Putting it all together: choosing the right example of AMA format citation for a book

When you’re staring at a source and trying to figure out which pattern applies, work through these questions:

  • Is it a whole book or a chapter within a book?
    • Whole book → use the single-/multiple-author or edited-book examples.
    • Chapter → use the chapter-in-edited-book examples.
  • Are the authors people or an organization?
    • People → list last name and initials.
    • Organization → use the full organization name as the author.
  • Is it print only, online with URL, or online with DOI?
    • Print → no URL or accessed date.
    • Online with DOI → include the DOI.
    • Online without DOI → include URL and accessed date.
  • Is there an edition number, translator, or editor?
    • Edition → include after title.
    • Editor(s) → add ed. or eds.
    • Translator → add “trans.” after the translator’s name.

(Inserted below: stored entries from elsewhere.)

Relations of Homo sapiens PSMB5 in Comparative Toxicogenomics Database, through Pathway Commons
Gene-to-gene relations here were derived automatically, often by joining two papers through a shared chemical. They need not mean that one gene acts on the other.

PSMB5 changes the state of APP [PMID 16162502].
PSMB5 controls expression of GPX1 [PMID 32301004]; SOD1 [PMID 32301004].
PSMB5 has its expression controlled by DCD; EGF.
PSMB5 has its state changed by AGL [PMID 24700805, 24802182]; AHR [PMID 8738555, 24802182]; AQP7 [PMID 11972053, 32406909]; AQP9 [PMID 11972053, 19341753, 32406909]; AS3MT [PMID 28537708, 32406909]; CTSL [PMID 23968587, 32406909]; DEK [PMID 24802182, 28558019]; ESR1 [PMID 24802182, 31520823]; FAM66C [PMID 24802182, 34418280]; FGF21 [PMID 15902306, 24802182]; G3BP1 [PMID 24802182, 35945655]; GSTO1 [PMID 16930657, 32406909]; HNF1B [PMID 24802182, 32623698]; IGF1 [PMID 24802182, 29330302]; INS [PMID 3511099, 7956951, 8725009, 8895337, 9589670, 11162573 and 20 more]; KCND2 [PMID 24802182, 34418280]; LPL [PMID 20628023, 24802182]; MIR23B [PMID 24802182, 34418280]; NAT2 [PMID 24802182]; NR0B2 [PMID 22062806, 24802182]; NR1I2 [PMID 24204015, 24802182, 26616219]; NUPR1 [PMID 16822955, 24802182]; PKM [PMID 22574221, 24802182]; PNP [PMID 12928150, 19248796, 32406909]; PON2 [PMID 16185677, 24802182].
PSMB5 has its state changed by PPARA [PMID 20404010, 24802182]; PPARG [PMID 24802182, 32623698]; RBP4 [PMID 24802182, 31228551]; RETN [PMID 14671216, 24802182]; RNASEL [PMID 24651439, 24802182]; SGK2 [PMID 24204015, 24802182]; SLC2A1 [PMID 21265952, 23615963, 24802182]; SLC5A1 [PMID 23927891, 24802182]; SLCO1B1 [PMID 16479312, 32406909]; TNF [PMID 7956951, 20943792, 24802182]; YWHAZ [PMID 24802182, 35945655].
PSMB5 is affected by Bisphenol B [PMID 34186270]; Cuprizon [PMID 34122009]; Eicosapentaenoic Acid [PMID 15451026]; Glucose [PMID 24802182]; Lactic Acid [PMID 30851411]; N-benzyloxycarbonyl-L-leucyl-L-leucyl-L-leucinal [PMID 15525353, 31806706, 32301004]; Resveratrol [PMID 23557933, 24627483, 25505154]; Tanshinone I [PMID 15849732]; Vitamin E [PMID 19244175]; aristolochic acid A [PMID 33212167]; arsenite(3-) [PMID 32406909]; atrazine [PMID 22378314]; bisphenol A [PMID 34186270]; bisphenol F [PMID 34186270]; bortezomib; butane-2,3-dione [PMID 34031698]; cannabidiol [PMID 34122009]; chloropicrin [PMID 26352163]; clozapine [PMID 34122009]; doxorubicin [PMID 29803840]; heparin [PMID 26476401]; isotretinoin [PMID 20436886]; ivermectin [PMID 32959892]; ozone [PMID 23033980]; polycyclic arene [PMID 22579512].
PSMB5 is affected by ribonucleotide; sibutramine [PMID 27838152]; sodium arsenite [PMID 29319823, 29361514, 32301004, 34032870]; stattic [PMID 24627483].
PSMB5 is in a complex with G3BP1.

Once you answer those questions, you can match your source to one of the examples of AMA format citation for a book we’ve walked through and adjust the details.

For more official guidance, you can check:

  • The AMA Manual of Style, 11th ed., often available through university libraries.
  • University writing centers, such as Harvard Library’s citation tools, which link to AMA resources.
  • Health-focused style guides from institutions like Mayo Clinic and NIH, which often model AMA-style references in their publications.

Use these real-world models, and your references will look like they belong in a peer-reviewed journal—because they’ll be built on the same patterns editors use every day.


FAQ: AMA format citation for books

Q1. Can you give a quick example of AMA format citation for a book with three authors?
Yes. Here’s a clean reference you can mirror:

Patel R, Nguyen L, Carter J. Fundamentals of Evidence-Based Nursing Practice. Wolters Kluwer; 2022.

This is a straightforward example of AMA format citation for a book with three authors.

Q2. Do I need to include page numbers for an entire book in AMA format?
No. Page numbers are used for chapters or specific parts of a book, not for the entire book. When citing a full book, you list author(s), title, edition (if not first), publisher, and year.

Q3. How do I handle an online book with no publication year listed?
Use the year you can verify from the publisher or the copyright page in the eBook. If truly no year is available, some instructors allow [year unknown] or omit the year, but that’s rare for reputable medical and academic books. When in doubt, check a library catalog (for example, a university catalog or WorldCat) for the official publication year.

Q4. Do I have to include the URL for every eBook in AMA?
Not always. If the eBook has a DOI, you can use the DOI instead of a URL. If there’s no DOI and you accessed it through the open web, then include a URL and an accessed date, as in the online examples of AMA format citation for a book above.

Q5. Where can I see more official examples of AMA-style book citations?
The most authoritative source is the AMA Manual of Style (11th edition) itself. Many universities also post AMA quick guides; for instance, you can look for AMA citation guides from large U.S. institutions like state universities or medical schools, often hosted on .edu domains. These typically include additional examples of AMA format citation for a book tailored to medical and health science assignments.